### Task item
Check every line of the entries for "dehydrogenase", and copy the lines that hold it.

### Given data
● ● ●
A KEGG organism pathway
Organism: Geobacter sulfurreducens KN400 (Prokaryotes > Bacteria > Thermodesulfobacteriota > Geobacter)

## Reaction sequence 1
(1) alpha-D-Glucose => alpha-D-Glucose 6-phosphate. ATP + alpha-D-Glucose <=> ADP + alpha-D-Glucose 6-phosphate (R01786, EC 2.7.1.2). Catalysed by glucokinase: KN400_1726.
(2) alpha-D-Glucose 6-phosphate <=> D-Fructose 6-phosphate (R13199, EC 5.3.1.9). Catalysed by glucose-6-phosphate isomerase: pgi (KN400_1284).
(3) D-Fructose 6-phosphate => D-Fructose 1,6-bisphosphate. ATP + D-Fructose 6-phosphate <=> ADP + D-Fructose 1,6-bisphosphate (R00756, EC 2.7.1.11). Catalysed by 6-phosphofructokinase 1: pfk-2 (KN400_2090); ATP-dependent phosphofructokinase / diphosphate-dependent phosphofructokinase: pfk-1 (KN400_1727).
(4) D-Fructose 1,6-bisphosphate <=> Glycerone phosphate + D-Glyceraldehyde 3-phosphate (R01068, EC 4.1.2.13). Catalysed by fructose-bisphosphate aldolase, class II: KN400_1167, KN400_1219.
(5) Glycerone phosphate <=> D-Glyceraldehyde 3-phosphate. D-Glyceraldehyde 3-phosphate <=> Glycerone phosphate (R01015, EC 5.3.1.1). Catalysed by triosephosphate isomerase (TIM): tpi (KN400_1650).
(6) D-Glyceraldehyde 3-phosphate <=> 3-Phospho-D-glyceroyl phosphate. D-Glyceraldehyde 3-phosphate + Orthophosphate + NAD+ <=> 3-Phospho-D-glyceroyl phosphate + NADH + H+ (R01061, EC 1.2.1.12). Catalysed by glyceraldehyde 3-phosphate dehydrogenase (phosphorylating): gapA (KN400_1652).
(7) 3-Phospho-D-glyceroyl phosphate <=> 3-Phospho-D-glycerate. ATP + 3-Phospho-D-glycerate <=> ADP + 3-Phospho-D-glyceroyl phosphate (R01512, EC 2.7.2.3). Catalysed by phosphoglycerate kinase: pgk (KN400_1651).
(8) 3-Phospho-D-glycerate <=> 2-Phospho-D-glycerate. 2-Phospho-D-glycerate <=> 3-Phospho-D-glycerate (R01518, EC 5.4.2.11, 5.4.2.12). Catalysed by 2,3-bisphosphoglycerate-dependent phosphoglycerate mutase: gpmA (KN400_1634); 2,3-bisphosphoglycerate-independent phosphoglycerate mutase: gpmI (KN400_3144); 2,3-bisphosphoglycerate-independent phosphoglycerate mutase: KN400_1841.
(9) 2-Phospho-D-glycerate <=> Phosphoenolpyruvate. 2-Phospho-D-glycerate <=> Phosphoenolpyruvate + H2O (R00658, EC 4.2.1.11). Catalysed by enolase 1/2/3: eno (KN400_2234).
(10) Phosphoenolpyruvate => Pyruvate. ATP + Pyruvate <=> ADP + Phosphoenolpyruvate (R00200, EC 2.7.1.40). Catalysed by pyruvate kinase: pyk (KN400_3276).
● ● ●
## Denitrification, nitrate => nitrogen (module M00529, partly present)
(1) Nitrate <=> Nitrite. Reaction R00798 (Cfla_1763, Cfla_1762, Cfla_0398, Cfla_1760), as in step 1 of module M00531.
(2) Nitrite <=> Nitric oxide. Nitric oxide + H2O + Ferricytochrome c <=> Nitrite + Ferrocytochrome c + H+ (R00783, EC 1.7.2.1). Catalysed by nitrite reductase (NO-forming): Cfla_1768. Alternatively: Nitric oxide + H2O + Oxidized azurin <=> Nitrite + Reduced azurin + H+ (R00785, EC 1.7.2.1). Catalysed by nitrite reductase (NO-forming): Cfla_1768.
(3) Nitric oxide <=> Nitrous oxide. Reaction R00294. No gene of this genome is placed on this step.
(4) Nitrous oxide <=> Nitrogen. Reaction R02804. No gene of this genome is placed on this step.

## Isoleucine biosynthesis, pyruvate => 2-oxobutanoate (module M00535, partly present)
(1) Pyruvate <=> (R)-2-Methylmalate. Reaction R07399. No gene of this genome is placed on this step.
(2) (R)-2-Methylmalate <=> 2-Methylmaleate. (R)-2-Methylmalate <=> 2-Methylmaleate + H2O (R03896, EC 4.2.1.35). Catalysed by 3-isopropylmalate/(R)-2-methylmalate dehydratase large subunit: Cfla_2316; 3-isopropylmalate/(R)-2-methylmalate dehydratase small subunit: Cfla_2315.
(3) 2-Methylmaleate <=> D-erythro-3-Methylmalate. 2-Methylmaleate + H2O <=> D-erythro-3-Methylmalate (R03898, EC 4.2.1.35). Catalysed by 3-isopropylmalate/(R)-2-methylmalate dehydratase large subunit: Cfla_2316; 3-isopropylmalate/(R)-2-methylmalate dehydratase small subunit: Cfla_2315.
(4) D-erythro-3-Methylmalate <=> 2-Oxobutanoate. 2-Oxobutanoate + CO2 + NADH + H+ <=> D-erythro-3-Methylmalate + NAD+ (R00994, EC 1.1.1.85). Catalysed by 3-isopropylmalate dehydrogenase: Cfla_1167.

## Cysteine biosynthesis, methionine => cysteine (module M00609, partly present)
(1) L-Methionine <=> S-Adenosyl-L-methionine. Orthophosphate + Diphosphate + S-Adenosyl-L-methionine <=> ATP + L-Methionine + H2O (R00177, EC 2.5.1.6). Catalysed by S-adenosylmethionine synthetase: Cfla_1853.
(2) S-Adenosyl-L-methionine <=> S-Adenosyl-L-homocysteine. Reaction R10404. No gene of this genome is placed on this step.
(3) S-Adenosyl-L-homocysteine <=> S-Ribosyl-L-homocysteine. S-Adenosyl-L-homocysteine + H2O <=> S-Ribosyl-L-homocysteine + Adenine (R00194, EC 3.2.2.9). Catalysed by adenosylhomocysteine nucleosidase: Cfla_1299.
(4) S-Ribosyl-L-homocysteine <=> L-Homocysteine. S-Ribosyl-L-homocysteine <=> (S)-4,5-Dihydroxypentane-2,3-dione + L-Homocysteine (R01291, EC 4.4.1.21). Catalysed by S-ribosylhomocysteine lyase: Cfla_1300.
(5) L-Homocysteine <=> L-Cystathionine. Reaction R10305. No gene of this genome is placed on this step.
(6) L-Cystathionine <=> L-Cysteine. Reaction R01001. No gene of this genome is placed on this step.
● ● ●
### Your response
(6) D-Glyceraldehyde 3-phosphate <=> 3-Phospho-D-glyceroyl phosphate. D-Glyceraldehyde 3-phosphate + Orthophosphate + NAD+ <=> 3-Phospho-D-glyceroyl phosphate + NADH + H+ (R01061, EC 1.2.1.12). Catalysed by glyceraldehyde 3-phosphate dehydrogenase (phosphorylating): gapA (KN400_1652).
(4) D-erythro-3-Methylmalate <=> 2-Oxobutanoate. 2-Oxobutanoate + CO2 + NADH + H+ <=> D-erythro-3-Methylmalate + NAD+ (R00994, EC 1.1.1.85). Catalysed by 3-isopropylmalate dehydrogenase: Cfla_1167.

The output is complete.